びわ湖ホール「こびと」見ました。サロメみたいに、結構な見ごたえがありました。良かったです。
ホールも素晴らしい。
投稿: にけ | 2007年11月25日 (日曜日) 17時21分
>>にけさん
おお、行かれたのですね。詳しいレビューを楽しみにしています。
投稿: naoping | 2007年11月25日 (日曜日) 18時51分
こんばんは。
すみトリの戦争レクイエム対決。楽しみですな。
私も一戦いきますよ。
naopingさんの購入された、CDにはそのリハーサルがついているんですか?
いいなぁ。でもそれ欲しさに同じ物2度も買うような曲でもないですしねぇ~。
すごい音楽ですが、年に1~2度聴けばいいかな、という感じです。ツライ音楽の代表といえよう(宇野風)
投稿: yokochan | 2007年11月26日 (月曜日) 23時06分
>>yokochanさん
TBありがとうございます。
リハーサル録音、以前のCDにはついてないのですね・・・。今回、多少今頃感アリでしたが遅く買って良かったかも。
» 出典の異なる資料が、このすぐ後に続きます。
PRPF18 LCE5A ARMC3 OR51A7 SIX5 TUBGCP5 CDRT4 ARSJ ATP11C KRT12 KIF24 MARCO DNAJC5B OR5F1 COL27A1 RORA LIN7C ACSM2B NT5C1B-RDH14 CLEC4M ARHGAP29 SLC10A6 CCL8 DLK2 ARID5B
INTS3 OR13A1 CIMIP7 TDP2 UMOD DNAJA4 SELENBP1 DNAJC14 SLC4A1AP CUTA STPG4 GNGT1 CSTF2T KDM6B NCR1 NKX2-6 OR4S2 STMN3 SMCO2 AKAP12 KYAT1 RBM22 MSGN1 NCKAP1L CLDN5
CASQ2 ZNF747 PNMA8A SMIM30 ALPP SLC13A2 EDC4 OR8D2 PDE6H TRIM45 SLC45A2 PSPH CSRP3 CDH4 PYROXD1 SPPL2A RBIS AIPL1 SHF M6PR GRIPAP1 TTR ANKRD37 PGAP1 PLK4
DNAH7 SSTR5 IBSP NSFL1C CLEC9A CYP4F8 SLC38A5 TOGARAM1 OLAH MSANTD3 METTL2B TMBIM1 NDFIP1 APH1B LRRTM3 SSR3 NR2C2 CFDP1 TMEM178B ERICH6B GABRG1 DHCR24 TSSK4 ELOVL5 LNX2
TEX35 TC2N OR52K2 PIAS4 KLK6 REG1A SH2D2A PABPC3 VIT MZB1 GIMD1 LPAR4 AGL USO1 AGTR2 TRABD EMC2 MSRB2 EPHA7 DAND5 GALC KCTD18 OR5BS1 SLC35F5 MUSK
SCN3A PDIA4 FSTL1 GNL3 PBRM1 CHIT1 CCDC14 SPNS1 MS4A2 ZBTB32 TLR6 CCDC172 ESM1 GRAMD4 CSTL1 PCDHB7 ADAT2 ZFP36 SIRT4 CSF2 OR6X1 RAB5B SERPINB5 ECT2L RMDN2
SUFU PLA2G6 HSPA9 ADGRF3 PDZK1 CD160 SEPTIN6 PREX2 TENM4 MRPL36 PSMD12 PSMB10 CCDC97 CFAP126 PNRC1 CNTLN SPAG6 ARHGEF33 ANKMY1 LRRC43 IL31 CD1D MKNK1 PSMD6 CD24
SAR1A FGF10 TFAP2D RANBP10 LYSMD2 CNGB3 TINAG SGMS2 RPL38 KCNJ14 MTM1 DNAJC6 AMN1 EPX RAI2 DYNLT1 XPO4 ADRA1B C1QTNF2 FREM3 UNK PWWP3B GPR141 SELE ENTPD4
BMP10 MCM7 LDHD MPZL2 CPVL PHAF1 PLEKHO2 CMC4 DISP1 SMC1B OR2T1 PEX11G FSD1 DEFB131B DYNLT2 OR52E6 PHC1 KLK9 PCDHGA8 ZNF532 CD96 DIPK2B CD300C NRL VCAM1
PAFAH2 ACAD10 TMPRSS7 GSK3B METTL22 UTP14C AP1B1 RNF207 POLG2 FRMPD3 SCAF8 OC90 STARD3 PDCD1LG2 CACNA1C PLPPR3 NXT2 MRPS15 SYN2 CALCRL SACK1A DACT1 ODAM PHLDB2 GJA8
RPS14 KRTAP27-1 RRS1 GPNMB ZNF287 LARGE2 UGT2A1 TSBP1 CD247 ZNF830 CCT6B NT5DC2 DDX59-AS1 CCDC34 MARCKS MATN2 ZMAT4 SLC36A3 S1PR4 APTX KLF7 LNP1 HLA-DRB5 NOM1 DCX
PCDHGA1 MYRFL OR2A25 TMEM95 SERPINB10 CLDN20 FBXO38 ZMYM1 H2AC4 RAB13 RXFP1 SLC36A1 PLP2 GHRHR MEAK7 LMOD2 ANGPTL3 TAS2R60 NFATC2IP EID3 ZSCAN18 FLT4 FBXW10 FBXO15 SELENOI
PDZD9 IRAG2 RNASE4 CLASRP DPEP2 TMEM258 SMPX SLC46A3 SFXN1 LKAAEAR1 CXCL12 WSCD1 CEP57L1 COL4A2 SERINC3 SDHC PDZD2 ZNF420 CR2 CDKN1B CRYBG2 CACNG1 LRRC58 DHX40 IFNE
RICTOR IFIT1B SMC5 LPP HEATR5B GPATCH11 CHMP1B OR11H6 ZNF239 CHST7 GOLPH3L KCTD20 PRX MROH1 CTSS B4GAT1 CCDC178 SAP30BP RBMX2 MGAM LAMC3 RBBP8 OR2L13 AURKC ATXN3
BCKDHA SMIM9 DCAF1 PITPNB TMEM47 MID2 KNL1 OR13D1 PIAS2 SPATA31A1 IL1R2 UGT1A3 CPT1A ATG2A SLC39A2 ARL9 WDR17 SERBP1 BOLA2B WDR77 FAM124B PIF1 BRF2 STMND1 ZSCAN12
FBXO44 NYX YKT6 NDUFB2 ASCL4 COASY NR5A2 PIGA AGXT DNAJA2 CLPS NMRAL1 MYLK4 PRRC1 ITGA6 ELFN1 DMAC1 CHRNB3 CHRNA2 CSRP2 KCTD4 TRIM37 FBXO22 ANGEL1 CLEC7A
CFAP45 SIPA1 KRT36 EIF5 SLX9 DDX1 CASQ1 AVPR1B HID1 CDK20 GBP5 ALKBH3 BMP3 ABCA4 SLC22A13 MAGED1 CLDND2 TCHHL1 TMEM217 DNAH8 ANAPC15 RNF114 TEKT1 DRG2 CCNDBP1
TOX2 ST3GAL3 GIPC1 ADCY4 ODF1 HMGN5 B9D1 BEND5 OR6B1 LCP2 PAN3 MAGIX IPO9 B4GALT3 DCLRE1C ZBTB17 PTGR2 CIB3 EIF5A2 PYM1 LRMDA HAGHL CUL2 ANKRD2 PAPPA
UGT1A1 SGO1 UBE2U PUM2 APOA4 CYRIA TRIM31 GPHB5 ATF3 FUCA2 RERE TMEM278 SERPINA5 ARMCX6 FCMR EXPH5 PDCL GNAL GOT1L1 TMOD3 ATP6V0D2 PLA2G4C CHRM2 MUC20 OR9Q2
YBEY OR10S1 OR6C3 OTOA TINAGL1 NDUFAF4 TNS2 SLC38A4 ST7L OSTC HFE PPIH POM121L12 NUDT5 CDC123 OR52B6 SRSF4 DPEP3 WBP1 MORN4 PIGP NME3 ZFP14 TSPAN3 RSBN1
CDC25C SGCE DDX11 CCNA1 NMT1 DCAKD KCTD9 METTL27 LGI4 IL1B TUSC3 ACOXL POLRMT BCL2L12 LIMD1 CA2 TRIP10 CHRM1 FAHD2A EFCAB8 PRDM4 EHF FGD6 FLAD1 UGT1A6
SNRPN ADCK5 ERICH3 USF1 FCRL1 CDH9 LARP4B TMEM17 MGAT5B ARF5 KAT2B PECAM1 POU5F2 OS9 ADGRB3 HSPA5 ALG13 LRRCC1 DIS3 PIBF1 CENPP LANCL1 OR5J2 RDH11 ATP2B3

「戦争レクイエム祭り」は群響かアルミンクか、どっちのに行こうかなあ・・・それともどっちも?・・・どんだけこの曲好きなんだか。私、このCD買ってから3回くらい聴きました。いやあ、なんたってヴィシネフスカヤのソロが強烈、コワくて泣きます。もう、クリスマスBGMはこれに決まりかなあと(←やみつき)。